True submission, true defeat.
Isabella
His deep voice dominates the room. I can barely face him. He looks different. The entire dynamic changed. He is in charge now and no one is coming to my rescue. I swallow the thick feeling in my throat. I don’t want to be sold. I don’t want this. My eyes slowly reach up from the ground as I fiddle with my shirt. I curl up my toes on the tile floor, they’re cold. Even if I wanted to, I could not run far anymore. To be honest I can barely stand. My feet are frozen and barely hold my weight anymore.
As my eyes meet his, my heart drops, his face now exposed as he removes his mask with deliberate slowness. The mask drops down, hanging on his neck now. The act feels like a final ominous declaration of my fate.
The light from above catches the angles of his face, casting sharp shadows that make his features look as sharp as shattered glass. Without the mask, he looks more human, but also more terrifying.
‘Come here,’ his voice is a dark whisper. His green eyes unravel my soul, while he spreads his legs. His finger points at the space between them. I don’t move an inch. I am frozen to the ground underneath me, hoping it will swallow me.
He snaps his fingers again, taking my attention back to the man in front of me. I don’t know anything about him. The conversation with Nick repeats in my head. So many puzzle pieces, but how they fit together I don’t know.
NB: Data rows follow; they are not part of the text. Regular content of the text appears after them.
Euglena gracilis: inositol-3-phosphate synthase (EC 5.5.1.4). Source: L-myo-lnositol 1-Phosphate Synthase from Plant Sources (Characteristics of the Chloroplastic and Cytosolic Enzymes) (PMID 12223840).
  D-Glucose 6-phosphate => 1D-myo-Inositol 3-phosphate; cofactor NAD+; rate law Michaelis-Menten; pH 7.4, 37 °C; concentration(NAD+) 0.0008 M, Km(D-Glucose 6-phosphate) 0.00225 M, concentration(D-Glucose 6-phosphate) 0 to 0.006 M, Vmax 1e-09 mol/s
  D-Glucose 6-phosphate => 1D-myo-Inositol 3-phosphate; cofactor NAD+; rate law Michaelis-Menten; pH 7.4, 37 °C; Km(NAD+) 0.00016 M, concentration(D-Glucose 6-phosphate) 0.005 M, concentration(NAD+) 0 to 0.0008 M, Vmax 1e-09 mol/s
  D-Glucose 6-phosphate => 1D-myo-Inositol 3-phosphate; cofactor NAD+; rate law Michaelis-Menten; pH 7.4, 37 °C; Vmax 1.167e-09 mol/s, Km(D-Glucose 6-phosphate) 0.00251 M, concentration(NAD+) 0.0008 M, concentration(D-Glucose 6-phosphate) 0 to 0.006 M
  D-Glucose 6-phosphate => 1D-myo-Inositol 3-phosphate; cofactor NAD+; rate law Michaelis-Menten; pH 7.4, 37 °C; concentration(NAD+) 0 to 0.0008 M, concentration(D-Glucose 6-phosphate) 0.005 M, Km(NAD+) 0.0002 M, Vmax 1.667e-10 mol/s
  D-Glucose 6-phosphate => 1D-myo-Inositol 3-phosphate; cofactor NAD+; rate law Michaelis-Menten; pH 7.4, 37 °C; Vmax 8.333e-11 mol/s, concentration(D-Glucose 6-phosphate) 0 to 0.006 M, concentration(NAD+) 0.0008 M, Km(D-Glucose 6-phosphate) 0.00195 M
  D-Glucose 6-phosphate => 1D-myo-Inositol 3-phosphate; cofactor NAD+; rate law Michaelis-Menten; pH 7.4, 37 °C; concentration(NAD+) 0 to 0.0008 M, Km(NAD+) 0.00019 M, Vmax 1.333e-09 mol/s, concentration(D-Glucose 6-phosphate) 0.005 M
  1D-myo-Inositol 3-phosphate => D-Glucose 6-phosphate; cofactor NAD+; rate law Michaelis-Menten; pH 7.4, 37 °C; concentration(D-Glucose 6-phosphate) 0 to 0.006 M, Km(D-Glucose 6-phosphate) 0.00195 M, Vmax 1e-09 mol/s, concentration(NAD+) 0.0008 M
  D-Glucose 6-phosphate => 1D-myo-Inositol 3-phosphate; cofactor NAD+; rate law Michaelis-Menten; pH 7.4, 37 °C; Vmax 1.333e-09 mol/s, Km(NAD+) 0.00012 M, concentration(NAD+) 0 to 0.0008 M, concentration(D-Glucose 6-phosphate) 0.005 M
Oryza sativa: inositol-3-phosphate synthase (EC 5.5.1.4), RINO1 (O64437). Source: L-myo-lnositol 1-Phosphate Synthase from Plant Sources (Characteristics of the Chloroplastic and Cytosolic Enzymes) (PMID 12223840).
  D-Glucose 6-phosphate => 1D-myo-Inositol 3-phosphate; cofactor NAD+; rate law Michaelis-Menten; pH 7.4, 37 °C; concentration(NAD+) 0.0008 M, Km(D-Glucose 6-phosphate) 0.00197 M, concentration(D-Glucose 6-phosphate) 0 to 0.006 M, Vmax 1.167e-09 mol/s
  D-Glucose 6-phosphate => 1D-myo-Inositol 3-phosphate; cofactor NAD+; rate law Michaelis-Menten; pH 7.4, 37 °C; Km(NAD+) 0.00014 M, Vmax 1.5e-09 mol/s, concentration(NAD+) 0 to 0.0008 M, concentration(D-Glucose 6-phosphate) 0.005 M
  D-Glucose 6-phosphate => 1D-myo-Inositol 3-phosphate; cofactor NAD+; rate law Michaelis-Menten; pH 7.4, 37 °C; Km(D-Glucose 6-phosphate) 0.00214 M, Vmax 1.167e-09 mol/s, concentration(NAD+) 0.0008 M, concentration(D-Glucose 6-phosphate) 0 to 0.006 M
  D-Glucose 6-phosphate => 1D-myo-Inositol 3-phosphate; cofactor NAD+; rate law Michaelis-Menten; pH 7.4, 37 °C; concentration(NAD+) 0 to 0.0008 M, Vmax 1.667e-09 mol/s, Km(NAD+) 8e-05 M, concentration(D-Glucose 6-phosphate) 0.005 M
Pinus ponderosa: inositol-3-phosphate synthase (EC 5.5.1.4). Source: myo-Inositol-1-phosphate synthase from pine pollen: sulfhydryl involvement at the active site (PMID 6732239).
  D-Glucose 6-phosphate => 1D-myo-Inositol 3-phosphate; tissue pollen; activated by NH4+; cofactor NAD+; pH 7.75, 37 °C; concentration(NAD+) 0.001 M, Km(D-Glucose 6-phosphate) 0.00033 M, concentration(NH4+) 0.005 M
Rattus norvegicus: inositol-3-phosphate synthase (EC 5.5.1.4), Isyna1 (Q6AYK3). Source: A colorimetric determination of inositol monophosphates as an assay for D-glucose 6-phosphate-1L-myoinositol 1-phosphate cyclase (PMID 4321269).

I only know the clear finished picture is bad, very bad.
As all my pride leaves my body I get down and crawl over to him . With every inch I crawl I feel my soul leaving my body. I reach the place where he is sitting, his boots come into my vision. I have never been this close to him, but I now know why.
I keep my gaze on the floor. I don’t even hear anything anymore; I just hear blood rushing through my ears. Leaving me with a static sound. I can see in the corner of my eyes that he is reaching for something on the desk. He is going to kill me. He is grabbing the gun. I am going to fucking die. I don’t want to die.
I am spiraling into something I had when I was younger. I am on the verge of having a panic attack. Not right now, please. When I was younger, I used to have one almost every day. My breathing becomes fast and I suddenly feel like I am a child again. Alone in my room, hiding in my closet as my stepfather would yell my name. Chasing me around the house, ready to beat me whenever I had done something wrong. Tears start to fall uncontrollably from my eyes to the floor. I am going to die, he is going to kill me.
Diable
This is not how I expected this to go.
Something is off. No fight, no temper, no nothing. Just a cold silence.
As I reach over to the desk next to me to grab a fucking cigarette she breaks loose, perfect. Her tiny body starts to shake, and sobs escape her mouth. The room fills itself with crying sounds. But not just sobbing sounds, she is screaming and crying, pure agony.
‘Isabella,’ I taunt her name, trying to pull some control back into the situation. But it only makes her sobs louder, her cries more desperate. “Blyat.” Fuck.
I reach over to grab her chin, forcefully making her look at me. Her skin is wet, her tears soaking my hand within seconds, and her face is blotchy, raw from the crying. Her lips tremble, and her breath is coming in shallow, erratic gasps.
Even through my gloves, I can feel how cold her skin is. These gloves are not to keep me warm in any sort of way, they are to not leave any traces of DNA. Like I said before, time ticks slowly in hell, but now it is passing by like a snake.
Green meets brown eyes, but not in the way they met before. Before me kneels a young broken girl. Even if I wanted to have some fun in breaking her, there is nothing left to even begin with. My frustration is growing, I am not used to these emotions. Her black cat eyes stare straight into the leftovers of my soul.
“Please,” she cries, “please don’t kill me.”
It comes out as a mere whisper, but I heard her. The words linger in the air, haunting. It’s a hollow surrender, something I deal with often. My fingers dig into her skin, my frustration growing, yet something keeps my hand from going further.